In my time on this Earth, I have learned a few lessons. One is that even if you’re the smartest or the best at what you do, that doesn’t guarantee that you will get the best job or make the most money. Sometimes, it goes to the stupidest, the most craven, the person most willing to kiss ass.
How else to explain Joseph Ladapo, Florida’s criminally negligent surgeon general? Now, I’m sure he would want to be referred to as “Dr.” Joseph Ladapo, but you have to earn that. He needs to take his sorry butt back to Grenada or whatever Caribbean speck of dirt he went to and paid $47 (American) to purchase a medical degree.
Ladapo is part of an incredible medical phenomenon. Through willful ignorance, outright lying, and political pandering in a situation that could lead to the unnecessary death of many children, he’s helping to bring back a disease that had been completely eradicated in the United States.
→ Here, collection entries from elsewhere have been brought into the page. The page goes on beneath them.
hsa-miR-5698, hsa-miR-5701, hsa-miR-571, hsa-miR-576-5p, hsa-miR-578, hsa-miR-5787, hsa-miR-581, hsa-miR-582-5p, hsa-miR-583, hsa-miR-586, hsa-miR-590-5p, hsa-miR-593-5p, hsa-miR-602, hsa-miR-603, hsa-miR-605-3p, hsa-miR-6071, hsa-miR-6074, hsa-miR-6077, hsa-miR-6079, hsa-miR-6081, hsa-miR-6085, hsa-miR-6086, hsa-miR-6088, hsa-miR-6125, hsa-miR-6127,
hsa-miR-6129, hsa-miR-6130, hsa-miR-6131, hsa-miR-6132, hsa-miR-6133, hsa-miR-615-3p, hsa-miR-615-5p, hsa-miR-6165, hsa-miR-619-5p, hsa-miR-623, hsa-miR-624-3p, hsa-miR-625-5p, hsa-miR-627-5p, hsa-miR-628-3p, hsa-miR-637, hsa-miR-640, hsa-miR-646, hsa-miR-649, hsa-miR-6502-5p, hsa-miR-6504-3p, hsa-miR-6506-5p, hsa-miR-6507-5p, hsa-miR-6509-3p, hsa-miR-651-3p, hsa-miR-6510-5p,
hsa-miR-6511a-3p, hsa-miR-6511a-5p, hsa-miR-6511b-3p, hsa-miR-6511b-5p, hsa-miR-6513-3p, hsa-miR-6514-3p, hsa-miR-652-3p, hsa-miR-653-3p, hsa-miR-654-5p, hsa-miR-655-5p, hsa-miR-658, hsa-miR-660-3p, hsa-miR-671-5p, hsa-miR-6719-3p, hsa-miR-6721-5p, hsa-miR-6722-3p, hsa-miR-6727-3p, hsa-miR-6730-3p, hsa-miR-6731-5p, hsa-miR-6734-3p, hsa-miR-6734-5p, hsa-miR-6735-5p, hsa-miR-6737-3p, hsa-miR-6737-5p, hsa-miR-6742-3p,
hsa-miR-6743-5p, hsa-miR-6744-3p, hsa-miR-6745, hsa-miR-6747-3p, hsa-miR-675-5p, hsa-miR-6750-5p, hsa-miR-6751-5p, hsa-miR-6752-3p, hsa-miR-6752-5p, hsa-miR-6754-3p, hsa-miR-6754-5p, hsa-miR-6755-3p, hsa-miR-6758-5p, hsa-miR-6763-5p, hsa-miR-6765-5p, hsa-miR-6766-3p, hsa-miR-6769a-5p, hsa-miR-6769b-5p, hsa-miR-6777-3p, hsa-miR-6777-5p, hsa-miR-6778-3p, hsa-miR-6780a-3p, hsa-miR-6780b-5p, hsa-miR-6781-5p, hsa-miR-6782-3p,
hsa-miR-6783-3p, hsa-miR-6785-5p, hsa-miR-6790-3p, hsa-miR-6791-3p, hsa-miR-6792-5p, hsa-miR-6793-3p, hsa-miR-6793-5p, hsa-miR-6794-3p, hsa-miR-6794-5p, hsa-miR-6795-5p, hsa-miR-6797-5p, hsa-miR-6800-5p, hsa-miR-6803-5p, hsa-miR-6804-5p, hsa-miR-6807-5p, hsa-miR-6808-5p, hsa-miR-6809-5p, hsa-miR-6811-3p, hsa-miR-6811-5p, hsa-miR-6812-5p, hsa-miR-6813-5p, hsa-miR-6817-5p, hsa-miR-6819-5p, hsa-miR-6820-5p, hsa-miR-6821-3p,
hsa-miR-6822-3p, hsa-miR-6822-5p, hsa-miR-6823-5p, hsa-miR-6825-5p, hsa-miR-6827-5p, hsa-miR-6828-3p, hsa-miR-6828-5p, hsa-miR-6829-3p, hsa-miR-6831-5p, hsa-miR-6832-3p, hsa-miR-6834-3p, hsa-miR-6834-5p, hsa-miR-6835-5p, hsa-miR-6836-5p, hsa-miR-6837-3p, hsa-miR-6838-5p, hsa-miR-6839-5p, hsa-miR-6841-3p, hsa-miR-6842-5p, hsa-miR-6843-3p, hsa-miR-6846-5p, hsa-miR-6847-3p, hsa-miR-6848-3p, hsa-miR-6848-5p, hsa-miR-6849-3p,
hsa-miR-6852-5p, hsa-miR-6855-5p, hsa-miR-6856-3p, hsa-miR-6856-5p, hsa-miR-6858-5p, hsa-miR-6864-3p, hsa-miR-6866-5p, hsa-miR-6868-3p, hsa-miR-6870-5p, hsa-miR-6873-5p, hsa-miR-6875-3p, hsa-miR-6875-5p, hsa-miR-6878-3p, hsa-miR-6878-5p, hsa-miR-6879-5p, hsa-miR-6880-5p, hsa-miR-6881-5p, hsa-miR-6883-5p, hsa-miR-6887-3p, hsa-miR-6887-5p, hsa-miR-6889-3p, hsa-miR-6889-5p, hsa-miR-6890-3p, hsa-miR-6890-5p, hsa-miR-6893-5p,
hsa-miR-6895-5p, hsa-miR-7-1-3p, hsa-miR-7-2-3p, hsa-miR-7106-3p, hsa-miR-7109-5p, hsa-miR-7110-5p, hsa-miR-7111-5p, hsa-miR-7112-5p, hsa-miR-7113-3p, hsa-miR-7151-3p, hsa-miR-7155-5p, hsa-miR-7157-3p, hsa-miR-7158-3p, hsa-miR-7162-5p, hsa-miR-744-5p, hsa-miR-760, hsa-miR-761, hsa-miR-762, hsa-miR-764, hsa-miR-767-3p, hsa-miR-769-3p, hsa-miR-7843-5p, hsa-miR-7855-5p, hsa-miR-7977, hsa-miR-802,
hsa-miR-8052, hsa-miR-8054, hsa-miR-8055, hsa-miR-8063, hsa-miR-8064, hsa-miR-8069, hsa-miR-8075, hsa-miR-8079, hsa-miR-8081, hsa-miR-8083, hsa-miR-8085, hsa-miR-8089, hsa-miR-8485, hsa-miR-873-5p, hsa-miR-877-3p, hsa-miR-877-5p, hsa-miR-892b, hsa-miR-892c-5p, hsa-miR-9-5p, hsa-miR-92a-1-5p, hsa-miR-92a-2-5p, hsa-miR-92a-3p, hsa-miR-92b-5p, hsa-miR-93-3p, hsa-miR-93-5p,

Not only had nobody died from this disease in the past 20 years; nobody had even gotten the disease.
I don’t want to hear that there isn’t a clear medical consensus on vaccinations, because there is. Vaccines work and they work incredibly well. The only people who will argue otherwise are the political nutjobs who play to the Incel/4Chan/Q-Anon crowd. And Robert Kennedy Jr.
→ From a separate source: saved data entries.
Organism: Saccharomyces cerevisiae S288C
Source: Alliance of Genome Resources disease annotations
Evidence codes: IEA electronic annotation

Associated genes (1):
- SEN54 (tRNA splicing endonuclease subunit SEN54): implicated via orthology, IEA based on TSEN54 (Hsa)

Disease: pontocerebellar hypoplasia type 2A
A severe pontocerebellar hypoplasia that is characterized by progressive microcephaly, chorea, epilepsy and hyperreflexia, has material basis in autosomal recessive inheritance of mutation in the TSEN54 gene.
Identifier: DOID:0060267
Synonyms: PCH2A; pontocerebellar hypoplasia with progressive cerebral atrophy; Volendam neurodegenerative disease
Parent terms: is a autosomal recessive disease; is a pontocerebellar hypoplasia type 2
Organism: Homo sapiens
Source: ChEA3, GTEx co-expression library
Content: the 300 genes whose expression follows the factor's most closely across GTEx samples

Co-expressed genes (300):
IGFBP7, KCNA5, FBLIM1, FMOD, TRABD2B, CD151, PDGFA, COL18A1, SMAD7, TBXA2R, CRIP2, NGF, GLIS2, PRDM16, ASPN, FOXC1, SDK1, PRKG1, TINAGL1, PCDHB11, SUSD5, MFGE8, FOXS1, LTBP1, FOXC2,
PCDHB8, OMD, HES4, ZFHX3, MSC-AS1, C1QTNF1, ZNF704, OGN, SLC25A34-AS1, COL14A1, C1QTNF2, MCAM, WTIP, LINC02544, CCDC8, HEY2, PCDHB7, NTF3, LTBP2, RNF180, UGGT2, PCDHB13, LGR6, LTBP3, CAVIN3,
PCDHB5, ST7, SPRY4, CMKLR1, ADAMTSL3, CRLF1, PIGT, PCDHB12, KCNK15, MAN2B2, LINC00670, RASL12, RGS3, SORBS2, ID3, PACSIN2, PCOLCE2, CDH13, CSDC2, FBLN5, GJA4, ENG, CALHM5, ITGA10, PPP1R14A,
BGN, ACADL, KCNK17, SMIM10, AEBP1, LDLRAD2, C11orf96, HAUS7, GRK5, FRZB, TAGLN, NOX4, LOXL1-AS1, LINC02398, PCDHB9, FRY, EOGT, STK38L, GPR20, ANTXR1, PMEPA1, TBX18, SCARF2, ADAMTS7, ACTA2,
CYB5R3, ART4, ECM2, ITGA11, IGFBPL1, PABPC4L, PTGIR, TGM2, ZNF676, CASC18, PLS3, JADE1, SLC12A4, EFEMP1, FOXL1, CSPG4, PDE3A, SMAD6, PTGIS, PCDHB15, CCDC3, COL21A1, HCCAT5, ITGA8, MYO1D,
TC2N, NTRK3, GATA6, C1orf54, RRAS, PCDHB6, CHPF, CPED1, JMJD8, ADRA2C, LOXL1, ARHGEF17, PRELP, ERLEC1, PLN, TMEM204, TBX2-AS1, TXNDC15, CCDC107, SH3RF3, MAFK, CLIC4, PKD2, VCAN, PPIC,
RSU1, FLNA, AOPEP, GXYLT2, PTPRG, PLA2G5, CNTN4, PRDM6, CREB3L2, RBMS3, CSRP2, KCNJ8, ITGB5, MINDY4, PAM, CRIP1, ESAM, SOD3, DAP, ITGAV, USP35, FREM1, SIX5, IGFBP2, COL4A4,
AMIGO2, GGTA1P, TASP1, FGF13-AS1, PCDHGA2, POGLUT3, PXDC1, COL4A2-AS1, GLG1, FSTL3, BCAM, ZBTB10, MXRA7, DNAJC10, ERG, TNFRSF11B, MRAP2, FHL5, ADAMTS10, KCNE4, TBX2, CHSY3, PLCE1, ROR1, KLHL26,
GULP1, EXT1, NBEAL1, LINC01611, MYH9, FGFR1, PARM1, GLT8D2, SKIL, VIPR2, LETR1, COL8A2, TMEM47, WWP2, EDNRA, SNURF, RGS5, CPXM2, C1QTNF5, LAMB2, ADCY6, NPR1, KCTD10, MFAP4, ELN,
DPY19L2, RCAN2, SMOC2, HACD1, LINC01615, LINC00310, MSC, ATP10A, GLP1R, RTL8B, HTR1B, SYNPO, TRAF5, INAFM2, ARFGAP3, LINC01600, ZNF362, PRDM11, EPHA3, IZUMO1R, LINC00316, ECE1, MSRB3, CRISPLD1, COL4A2,
GINM1, COL8A1, SYDE1, SBDSP1, BROX, PCSK7, ITGA3, PCDHB4, ST6GAL2, SULF1, SEC63, TNS1, RBM20, MGP, RAMP1, ESD, CA5B, MMP23B, PIWIL4, PLEKHH3, DSTN, EEF1AKMT3, NXPH3, ARHGEF39, LINC01449,
LDOC1, FCHSD2, BCOR, HYI, EFEMP2, NOTCH3, SEL1L, PNLIPRP1, P4HA2, PGF, RHBDF1, DACT3, CHST3, COL4A1, SLC16A12, MTUS2, SEC31A, MIPOL1, PABIR1, TMED7, GOLGA8T, CELA3A, ZNF208, PEAR1, CEL

Transcription factor: HEYL (hes related family bHLH transcription factor with YRPW motif like)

You don’t get to call yourself a doctor and then question proven, life-saving science just because your loser of a boss wants to score political points with his brain-dead electorate.
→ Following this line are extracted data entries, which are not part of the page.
Set: Immature Neurons
Species: Homo sapiens
Database: Enrichr library PanglaoDB Augmented 2021
Set type: marker genes of a cell type
Resource: https://panglaodb.se/

Genes (136):
- ABI2 (abl interactor 2)
- ACTL6B (actin like 6B)
- ADCYAP1R1 (ADCYAP receptor type I)
- ADGRA1 (adhesion G protein-coupled receptor A1)
- ADGRB3 (adhesion G protein-coupled receptor B3)
- ADGRL3 (adhesion G protein-coupled receptor L3)
- AMER2 (APC membrane recruitment protein 2)
- ANK2 (ankyrin 2)
- ASCL1 (achaete-scute family bHLH transcription factor 1)
- ASTN1 (astrotactin 1)
- ATP1B2 (ATPase Na+/K+ transporting subunit beta 2)
- ATP2B3 (ATPase plasma membrane Ca2+ transporting 3)
- ATRNL1 (attractin like 1)
- BCL2 (BCL2 apoptosis regulator)
- BSN (bassoon presynaptic cytomatrix protein)
- CACNA1B (calcium voltage-gated channel subunit alpha1 B)
- CADM2 (cell adhesion molecule 2)
- CAMKV (CaM kinase like vesicle associated)
- CCDC177 (coiled-coil domain containing 177)
- CELF3 (CUGBP Elav-like family member 3)
- CELF4 (CUGBP Elav-like family member 4)
- CELF5 (CUGBP Elav-like family member 5)
- CLASP2 (cytoplasmic linker associated protein 2)
- CLVS2 (clavesin 2)
- CNTN2 (contactin 2)
- CREB1 (cAMP responsive element binding protein 1)
- CSRNP3 (cysteine and serine rich nuclear protein 3)
- CTNNA2 (catenin alpha 2)
- CTNND2 (catenin delta 2)
- CUL5 (cullin 5)
- CUX2 (cut like homeobox 2)
- DCLK1 (doublecortin like kinase 1)
- DPYSL5 (dihydropyrimidinase like 5)
- EFR3B (EFR3 homolog B)
- ELAVL3 (ELAV like RNA binding protein 3)
- ELAVL4 (ELAV like RNA binding protein 4)
- EPHA3 (EPH receptor A3)
- EPHA7 (EPH receptor A7)
- ERC2 (ELKS/RAB6-interacting/CAST family member 2)
- FAT3 (FAT atypical cadherin 3)
- FEZF2 (FEZ family zinc finger 2)
- FOXD2 (forkhead box D2)
- FUT9 (fucosyltransferase 9)
- GAD2 (glutamate decarboxylase 2)
- GAP43 (growth associated protein 43)
- GDAP1L1 (ganglioside induced differentiation associated protein 1 like 1)
- GPM6B (glycoprotein M6B)
- GRIA2 (glutamate ionotropic receptor AMPA type subunit 2)
- GRIA4 (glutamate ionotropic receptor AMPA type subunit 4)
- GRIK3 (glutamate ionotropic receptor kainate type subunit 3)
- GRM3 (glutamate metabotropic receptor 3)
- HIVEP2 (HIVEP zinc finger 2)
- ICAM5 (intercellular adhesion molecule 5)
- KCNC1 (potassium voltage-gated channel subfamily C member 1)
- KCNJ9 (potassium inwardly rectifying channel subfamily J member 9)
- KCNQ2 (potassium voltage-gated channel subfamily Q member 2)
- KIF1A (kinesin family member 1A)
- KIF1B (kinesin family member 1B)
- KIF5A (kinesin family member 5A)
- LHX6 (LIM homeobox 6)
- LRRC4C (leucine rich repeat containing 4C)
- LRRTM3 (leucine rich repeat transmembrane neuronal 3)
- LSAMP (limbic system associated membrane protein)
- MAPK4 (mitogen-activated protein kinase 4)
- MMD2 (monocyte to macrophage differentiation associated 2)
- NCAN (neurocan)
- NDRG4 (NDRG family member 4)
- NES (nestin)
- NEUROD1 (neuronal differentiation 1)
- NEUROG2 (neurogenin 2)
- NF1 (neurofibromin 1)
- NOL4 (nucleolar protein 4)
- NOTCH1 (notch receptor 1)
- NOTCH3 (notch receptor 3)
- NOVA1 (NOVA alternative splicing regulator 1)
- NOVA2 (NOVA alternative splicing regulator 2)
- NPAS3 (neuronal PAS domain protein 3)
- NRXN1 (neurexin 1)
- NTRK1 (neurotrophic receptor tyrosine kinase 1)
- NTRK3 (neurotrophic receptor tyrosine kinase 3)
- NXPH1 (neurexophilin 1)
- OLFM3 (olfactomedin 3)
- OPCML (opioid binding protein/cell adhesion molecule like)
- PAK3 (p21 (RAC1) activated kinase 3)
- PAK5 (p21 (RAC1) activated kinase 5)
- PAX6 (paired box 6)
- PCDH8 (protocadherin 8)
- PCLO (piccolo presynaptic cytomatrix protein)
- PHYHIPL (phytanoyl-CoA 2-hydroxylase interacting protein like)
- POMC (proopiomelanocortin)
- POU3F2 (POU class 3 homeobox 2)
- PPFIA2 (PPFI scaffold protein A2)
- PROX1 (prospero homeobox 1)
- PTPN5 (protein tyrosine phosphatase non-receptor type 5)
- PURG (purine rich element binding protein G)
- RAB3C (RAB3C, member RAS oncogene family)
- RAX (retina and anterior neural fold homeobox)
- RBFOX1 (RNA binding fox-1 homolog 1)
- RBFOX3 (RNA binding fox-1 homolog 3)
- RGS8 (regulator of G protein signaling 8)
- RND2 (Rho family GTPase 2)
- ROBO1 (roundabout guidance receptor 1)
- ROBO2 (roundabout guidance receptor 2)
- SCN3B (sodium voltage-gated channel beta subunit 3)
- SCRT1 (scratch family transcriptional repressor 1)
- SLC12A5 (solute carrier family 12 member 5)
- SLC17A6 (solute carrier family 17 member 6)
- SLC1A1 (solute carrier family 1 member 1)
- SLC35F1 (solute carrier family 35 member F1)
- SLC6A5 (solute carrier family 6 member 5)
- SLC8A2 (solute carrier family 8 member A2)
- SLITRK1 (SLIT and NTRK like family member 1)
- SLITRK3 (SLIT and NTRK like family member 3)
- SNAP25 (synaptosome associated protein 25)
- SNAP91 (synaptosome associated protein 91)
- SOX5 (SRY-box transcription factor 5)
- SRRM4 (serine/arginine repetitive matrix 4)
- SSTR2 (somatostatin receptor 2)
- ST8SIA3 (ST8 alpha-N-acetyl-neuraminide alpha-2,8-sialyltransferase 3)
- STIM2 (stromal interaction molecule 2)
- STMN2 (stathmin 2)
- STMN4 (stathmin 4)
- SULT4A1 (sulfotransferase family 4A member 1)
- SYN1 (synapsin I)
- SYNPR (synaptoporin)
- SYT4 (synaptotagmin 4)
- TBR1 (T-box brain transcription factor 1)
- TMEM151B (transmembrane protein 151B)
- TMEM179 (transmembrane protein 179)
- TTBK1 (tau tubulin kinase 1)
- UNC13A (unc-13 homolog A)
- UNC79 (unc-79 subunit of NALCN channel complex)
- VSTM2A (V-set and transmembrane domain containing 2A)
- YY2 (YY2 transcription factor)
- ZDHHC22 (zDHHC palmitoyltransferase 22)
- ZNF536 (zinc finger protein 536)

A nuclear engineer couldn’t walk into a meeting of the Union of Concerned Scientists and say, “Y’know, all this fission stuff is open to debate.”
They would beat his ass with slide rules and tell him to go get his money back from whatever “college” he went to in Grenada.
Ladapo, like way too many other idiots, ascribes to the 1998 study by a former British physician named Andrew Wakefield who used a combination of fraudulent data to concoct the preposterous claim that the vaccine for measles, mumps and rubella (MMR) is linked to autism.
That’s 100% false. It was debunked almost immediately and has been constantly debunked over the past quarter-century, but there are people out there who read just enough stuff on the internet to make them stupid. (See: Robert Kennedy Jr. voters.) Oh yeah, the reason Wakefield is a former doctor is that they took away his medical license because of what he did.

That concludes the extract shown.